In a sense, these questions are purely semantic: we can use the word ‘organism’ to mean what we like. However, since we think in words, our choices are important. What Dawkins is really asking is: what is the significance for evolution of these various patterns of growth and reproduction? His answer is that the crucial distinction is whether the new individual arises from a single cell, or from many. Essentially, this is because only in the former case is it possible for genes with interesting effects on development to be favoured by natural selection.

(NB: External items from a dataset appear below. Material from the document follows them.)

skeletal muscle cell differentiation
Danio rerio, FishEnrichr library Phenotype GeneRIF Predicted zscore

Set type: genes predicted for the term from their co-expression with genes already linked to it

Genes (60):
ajuba, amotl2a, aqp3a, arf1, bace2, boc, cdh1, cdt1, cemip2, col18a1a, creb3l2, ctnna1, dvl2, ehd1b, ephb4b, esco2, fam53b, fgfr1a, foxd3, fzd7b, gpc4, gspt1l, hcfc1a, heatr1, id1,
igf2bp1, itgav, itgb3a, kitlga, krt8, lfng, lpp, myh9a, myo5b, ncapd2, ncaph, net1, opn5, otpa, paics, pak2a, panx1a, pard6gb, plod1a, plxnb2a.1, rac1a, rock2a, ror2, ryk, smarca4a,
smo, sst6.1, ttk, uhrf1, vangl2, vclb, wls, yap1, ybx1, znf503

I have left till last what is to me the strangest feature of both books, because I suspect it will not seem strange to many others. It is that neither book contains a single line of mathematics, and yet I have no difficulty in following them, and as far as I can detect they contain no logical errors. Further, Dawkins has not first worked out his ideas mathematically and then converted them into prose: he apparently thinks in prose, although it may be significant that, while writing The Selfish Gene, he was recovering from a severe addiction to computer programming, an activity which obliges one to think clearly and to say exactly what one means. It is unfortunate that most people who write about the relation between genetics and evolution without the intellectual prop of mathematics are either incomprehensible or wrong, and not infrequently both. Dawkins is a happy exception to this rule.